■ Task instructions: Give the lines of the material verbatim, from the first line to the line with "Caption: (Darmstadt, Germany).", including both.

■ Raw data:
■ ■ ■

Column: szac031_suppl_supplementary_material_2.xlsx-DEGs_DoD42vs1-Probe_ID
Caption: (Darmstadt, Germany). All antibodies and PCR primers used are compiled in dedicated tables in **Supplementary Material**  Click here for additional data file
Genes (1106): AARS1, AASS, ABCC5, ABCD3, ABI1, ABLIM2, ACAP3, ACE, ACHE, ACOT1, ACTB, ACTG1, ACTR3, ADAP1, ADCY3, ADH5, ADO, ADORA1, AFDN, AFF4, AFMID, AGO1, AGPAT3, AGPAT5, AIDA, AJM1, AK6, AKAP1, AKAP12, AKAP17A, ALDH16A1, ALDOA, ALG10, ALKBH5, ALYREF, AMD1, ANGPT1, ANKMY2, ANKRD11, ANKRD34A, ANP32A, ANP32B, ANP32E, ANTXR2, ANXA2, AP3S2, AP5M1, APC2, APLP1, ARF3, ARG2, ARHGAP11A, ARHGAP11B, ARHGAP35, ARHGAP5, ARHGDIG, ARHGEF3, ARHGEF7, ARID5B, ARMC1, ARMCX1, ARMCX4, ARRB1, ARSD, ASPHD1, ASXL1, ATG16L2, ATL1, ATMIN, ATN1, ATOH7, ATP5F1A, ATP5F1B, ATP5F1E, ATP5IF1, ATP5MG, ATP5PD, ATP6V1B2, ATP6V1G1, ATXN10, B3GALNT1, B4GALNT1, BAIAP2L1, BASP1, BAX, BAZ2A, BCAR1, BCL11A, BCL2, BCL6, BCLAF1, BDP1, BHLHE41, BICDL1, BLZF1, BMP1, BRAT1, BRD4, BRF1, BRINP1, BRK1, BRMS1, BRMS1L, BSCL2, BSG, BSN, BTG2, BTN2A2, C11orf24, C15orf40, C1QL4, C1QTNF4, C1QTNF8, C1orf21, C20orf96, CA10, CA5B, CACNB1, CACNG7, CADPS2, CALD1, CALM3, CALR, CAMK2B, CAMK2N2, CAMKV, CANT1, CAPZA1, CAPZA2, CASD1, CATSPER1, CATSPERB, CBLN2, CBX2, CBX5, CCDC102B, CCDC124, CCDC177, CCDC184, CCDC51, CCDC7, CCDC81, CCDC88B, CCKBR, CCND2, CCNDBP1, CCNT1, CCP110, CD276, CD63, CDC27, CDC42, CDK18, CDK4, CDK5, CDK5R1, CDK5R2, CDK5RAP3, CDK7, CDKN1B, CDO1, CEACAM21, CEBPG, CECR2, CELSR2, CEND1, CENPW, CERS1, CETN3, CFD, CFL2, CHCHD1, CHCHD5, CHD5, CHD7, CHFR, CHGA, CHKB, CHML, CHMP4A, CHP1, CHRNA3, CHRNB4, CHST8, CHSY1, CIPC, CISD1, CKAP4, CKMT1B, CLDN18, CLDND1, CLEC2L, CLEC4G, CLMP, CLN8, CLSTN3, CMAS, CNBP, CNNM2, CNPY1, CNR1, CNTNAP5, COA3, COIL, COL17A1, COL1A2, COL2A1, COL9A1, COQ4, COTL1, CPEB4, CPLX1, CPOX, CRABP2, CRACD, CRTAC1, CSDE1, CSE1L, CSRNP3, CTBP1, CTNNBL1, CTNND2, CTSS, CTXN1, CUEDC2, CUL3, CUL4B, CYRIA, CYTH2, DACT3, DBF4B, DBN1, DCBLD2, DCTN6, DCX, DDC, DDIT3, DEDD2, DENND3, DEPDC1, DEXI, DGKI, DHRS2, DIRAS2, DKK3, DLX5, DMPK, DMTN, DNAAF5, DNAH9, DNAJB4, DNAJB5, DNAJC10, DNAJC18, DNER, DNHD1, DNTTIP1, DNTTIP2, DOCK1, DOK4, DPYSL3, DRC4, DRD2, DRG2, DSPP, DSTN, DTD2, DUSP6, EBF3, EDC4, EDRF1, EEF1A2, EEF1B2, EEF1D, EEF2, EFCAB5, EHD3, EHF, EIF2S3B, EIF3C, EIF3E, EIF3G, EIF3H, EIF3L, EIF4G2, EIF4H, EIF5A, ELAVL3, ELOA, ELOC, ELOVL4, EML2, ENTREP1, ENTREP2, ENY2, EPCIP, EPHA10, EPHA8, EPPIN, EPS15, ERBB2, ERCC6, ERF, ETF1, ETV4, ETV6, EWSR1, EXOC2, EXOSC2, EXTL3, EZH2, F2RL2, FADS1, FAM177A1, FAM193B, FARSB, FBXL13, FBXL16, FBXO2, FBXO44, FBXW7, FCHSD1, FCHSD2, FDPS, FERRY3, FEZ1, FHIP2B, FIGNL2, FKBP8, FLNA, FLNB, FLNC, FMN1, FN1, FN3K, FNDC10, FNDC5, FOXD4L3, FOXD4L5, FOXP4, FRMPD4, FSCN1, FSTL1, FUS, FUT1, FXYD7, FYN, G6PD, GADD45G, GALNT15, GALNT16, GALNT9, GALR3, GAREM2, GARIN5A, GDI2, GFOD1, GLP1R, GLRA1, GMEB1, GNB1, GNG2, GOLGA3, GOLGA6L6, GOLIM4, GOT1, GPC2, GPM6B, GPR61, GPR83, GPRIN2, GRIA1, GRIK1, GRIPAP1, GRM2, GSDMB, GSE1, GSK3B, GSTM2, GSTM3, GSTP1, GTF2A2, GTF2E2, GTPBP4, GTPBP6, GYG1, H1-4, H1-5, H2AC19, H2AC7, H3C4, H4C15, H4C6, H4C8, H4C9, HABP4, HCN1, HDAC2, HDAC5, HDGF, HDIP1, HECA, HECW1, HEY1, HMGN1, HNRNPA1, HNRNPA1L2, HNRNPAB, HNRNPH1, HNRNPH2, HNRNPH3, HNRNPM, HNRNPUL1, HOMER3, HOXA5, HP1BP3, HS3ST5, HSP90AB1, HSP90B1, HTATSF1, HTR2A, HTR6, HUNK, HYOU1, HYPK, ICA1, IDUA, IFNA6, IGDCC3, IGFBP2, IGIP, IK, INKA2, INPPL1, INSC, INSM1, INSYN1, IPO8, IQSEC3, IRX2, ISCU, IST1, ITGA3, ITGA7, ITM2B, ITPRIPL1, JAKMIP3, JMJD6, JPH4, JPT2, JSRP1, KATNBL1, KAZN, KCNC4, KCNJ2, KCNRG, KCTD11, KDM5A, KDM5B, KDM5C, KIF25, KIF26B, KIF5C, KIRREL3, KLF14, KLHDC3, KLHL14, KLHL23, KMT2B, KMT5C, KPNA1, KPNA4, KPNB1, KRT18, KRTAP10-6, KRTAP3-2, KRTAP4-12, KRTAP5-8, KRTAP7-1, L2HGDH, LACTB, LAMA5, LAMB2, LAMP1, LAPTM4B, LARGE1, LBX1, LCMT1, LGI3, LHFPL4, LHFPL6, LIMD2, LIN28A, LIN28B, LIPE, LMNB1, LMTK3, LONRF2, LOXL3, LRATD1, LRMDA, LRP1, LRRC63, LRRC73, LRRN3, LTBP1, LUC7L2, LY6E, LY6H, LYAR, LYRM4, LYSMD4, MAB21L2, MACROH2A1, MAEA, MAF, MAFF, MAGED1, MAGEL2, MAGI1, MAGOH, MAP2K4, MAP4K4, MAP7, MAPK1, MAPK11, MAPK8, MAPK8IP2, MAPRE1, MAPT, MARCHF4, MARCHF5, MARCKSL1, MAST4, MAT2A, MCF2L, MCL1, MCM7, MCRIP1, MCRS1, MCTP1, MDGA1, MDK, MFN2, MGAT4C, MGAT5, MGST3, MIEN1, MINDY3, MISO1, MLLT3, MMP14, MMUT, MOAP1, MOGS, MPC2, MPHOSPH6, MPST, MPZ, MRFAP1L1, MRM1, MRNIP, MRPL18, MRPL39, MRPS5, MSH3, MSL3, MTERF2, MTF1, MTG2, MTMR10, MTRFR, MTUS1, MTUS2, MYNN, MYO9A, N4BP3, NAA20, NAA80, NADK2, NAP1L3, NAP1L5, NAPG, NBEAL2, NCAM2, NCAPG, NCBP2, NECAB2, NEDD1, NEFL, NELL1, NES, NET1, NEUROD4, NEUROG1, NFE2L1, NFIL3, NHLH1, NIBAN2, NICOL1, NISCH, NKAIN3, NKAIN4, NLE1, NLGN3, NME1, NOL3, NOL7, NOP58, NPEPPS, NPFFR2, NPIPA2, NPIPB3, NPIPB8, NPM2, NPTXR, NR5A2, NR6A1, NRARP, NRG2, NRN1, NRP2, NRXN1, NRXN2, NSUN6, NUBP2, NUCLEOLIN, NUDT10, NUDT11, NUDT15, NUDT19, NUP42, NUP54, NUS1, NUSAP1, NWD2, OAZ2, OBSL1, ODC1, OLFM2, OPRL1, OPTN, OR2A14, OR2L5, OR6S1, ORM1, OSBP2, PABPC1, PABPC4, PABPC4L, PABPN1, PAIP1, PAM, PAX3, PCBP1, PCBP4, PCDH1, PCDH15, PCDHB3, PCF11, PCIF1, PCNX4, PCSK1N, PDCD5, PDE4D, PDE6G, PDIK1L, PDZD4, PDZD8, PEAK1, PELI1, PFAS, PFN2, PGRMC2, PGS1, PHC3, PHF14, PHF21B, PHF3, PHF8, PHRF1, PIANP, PIEZO2, PINK1, PITPNM1, PJA2, PKDCC, PKM, PKP4, PLA2G3, PLCXD2, PLEKHA5, PLEKHA6, PLEKHB2, PLK2, PLP1, PLXNA4, PLXNC1, PNKD, PNMA8A, POFUT4, POLR2A, POLR2M, POLR3B, POMGNT2, POTED, POTEE, POTEJ, POU3F1, POU4F1, PPFIA2, PPME1, PPOX, PPP1R13B, PPP1R14B, PPP1R15A, PPP1R9B, PPP2CA, PPP2R1A, PPP2R1B, PPP2R2B, PPP6R1, PRDM5, PRDX4, PREX1, PRIM2, PRKACA, PRKAR1B, PRKAR2A, PRKCSH, PRNP, PRPF8, PRPH, PRR29, PRRG3, PRRT2, PRSS12, PRTG, PSD, PSD2, PSIP1, PSMD14, PSME3IP1, PTDSS1, PTGES3L, PTP4A1, PTPN1, PTPN5, PTPRN2, PUM2, PWP1, PYCR1, RAB2A, RAB37, RAB3D, RAB3IL1, RAB40B, RAB40C, RAB6C, RAN, RANBP1, RANBP17, RBM17, RBM27, RBM39, RBM42, RBPMS2, RCN3, RCOR2, REEP1, REEP6, RELA, RET, RETSAT, RFPL1, RFWD3, RGS10, RGS11, RGS9, RHEBL1, RHOQ, RHOU, RIMS4, RNASEH2A, RND3, RNF146, RNF151, RNF152, RNF175, RNF19B, RNF43, ROBO2, ROCK1, RPA1, RPF2, RPH3A, RPL17, RPL18, RPL18A, RPL21, RPL26, RPL3, RPL30, RPL38, RPL4, RPLP2, RPS11, RPS16, RPS19BP1, RPS2, RPS25, RPS27, RPS27L, RPS29, RPS3, RPS5, RSPH3, RTN4RL2, RUFY2, RUNDC3B, S100A11, S100A14, S100A6, SACK1B, SACM1L, SAMD1, SAMD10, SAMD4B, SAR1B, SARNP, SART3, SCAF11, SCD5, SCML4, SCN2A, SCN9A, SCRN1, SCYL2, SDK1, SDR39U1, SECISBP2L, SELENOT, SEMA3D, SEMA4D, SEMA4G, SEMA6B, SENP8, SEPTIN6, SEPTIN7, SEPTIN9, SERBP1, SERF2, SERPINH1, SET, SETBP1, SFRP1, SFXN3, SHANK2, SHISA3, SIGLEC15, SIRT2, SIRT6, SKI, SLAMF1, SLC10A7, SLC1A4, SLC22A15, SLC25A13, SLC26A11, SLC2A11, SLC30A6, SLC35B2, SLC35F1, SLC35F4, SLC35H1, SLC38A7, SLC3A2, SLC60A1, SLC66A3, SLC6A15, SLC9A9, SLCO2A1, SLFNL1, SMARCC2, SMARCD3, SMYD5, SNAP25, SNRNP35, SNRNP70, SNX10, SNX17, SOCS5, SON, SPAG5, SPANXD, SPARC, SPATA31A3, SPC24, SPCS3, SPDYE5, SPHK1, SPOCK3, SPRING1, SPRY2, SPTAN1, SPTB, SPTBN1, SPTBN2, SPZ1, SRA1, SRD5A1, SRSF1, SRSF3, SRSF5, SSB, SSBP2, SSBP4, SSR2, SST, SSU72L1, ST8SIA1, STAM, STAMBPL1, STARD3, STAU2, STK25, STK32A, STMN2, STRN4, STX16, STX1B, SULF1, SULF2, SUMF2, SUMO3, SUPT6H, SUSD1, SUSD4, SUV39H2, SV2C, SVIL, SYAP1, SYNE1, SYP, SYT1, SYT5, TAF11L4, TAF6L, TAFA2, TAPBP, TARDBP, TBC1D19, TCEAL9, TCOF1, TCP1, TEAD1, TEAD3, TECPR2, TEN1, TET3, TFAP2A, TGFBR2, TGIF2, THNSL2, TIGAR, TIMCC, TIMM10, TIMM13, TIMM23, TM9SF2, TMC7, TMCC1, TMED8, TMEM120B, TMEM126A, TMEM132B, TMEM132D, TMEM163, TMEM17, TMEM229A, TMEM229B, TMEM233, TMEM240, TMEM242, TMEM65, TMEM70, TMEM81, TMEM98, TMOD2, TMSB4X, TMTC4, TNFRSF10B, TNFRSF19, TNFSF12, TNK2, TNNC2, TNNT3, TOB1, TP53AIP1, TP53BP2, TP53I3, TP53TG3C, TPM1, TPM3, TPM4, TPT1, TRA2A, TRAF4, TRAPPC1, TRAPPC6A, TRHDE, TRIM13, TRIM25, TRIM36, TRIM62, TRIM67, TRIM71, TRIT1, TSC22D2, TSC22D3, TSEN34, TST, TTC9B, TTLL4, TUBB2B, TUBB3, TUSC2, TVP23C-CDRT4, TXNL4B, TYMS, U2AF1, UBE2L5, UBE2L6, UBE2QL1, UBE2R2, UBQLN1, UBR4, UBTF, UBXN1, UGT1A1, ULK3, UPF3A, UPK1B, UQCC1, UQCRFS1, UQCRH, UQCRHL, URGCP-MRPS24, USF2, USP11, USP17L30, USP24, USP32, UTP11, UTS2, UTS2B, VCP, VEGFB, VMA22, VPS41, VWA5A, WASF3, WDR1, WDR3, WDR59, WFDC13, WIPF3, WNT9A, WRAP53, XK, XKR4, YDJC, YJU2, YKT6, YLPM1, ZBTB10, ZBTB20, ZBTB4, ZBTB7B, ZC3H18, ZC3H4, ZDHHC11, ZDHHC4, ZEB2, ZFR2, ZGPAT, ZKSCAN1, ZMYM2, ZNF205, ZNF219, ZNF248, ZNF354A, ZNF365, ZNF423, ZNF467, ZNF534, ZNF566, ZNF598, ZNF616, ZNF695, ZNF74, ZNF787, ZNF860, ZNG1B, ZNHIT3, ZXDB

■ ■ ■

■ Task answer:
Column: szac031_suppl_supplementary_material_2.xlsx-DEGs_DoD42vs1-Probe_ID
Caption: (Darmstadt, Germany). All antibodies and PCR primers used are compiled in dedicated tables in **Supplementary Material**  Click here for additional data file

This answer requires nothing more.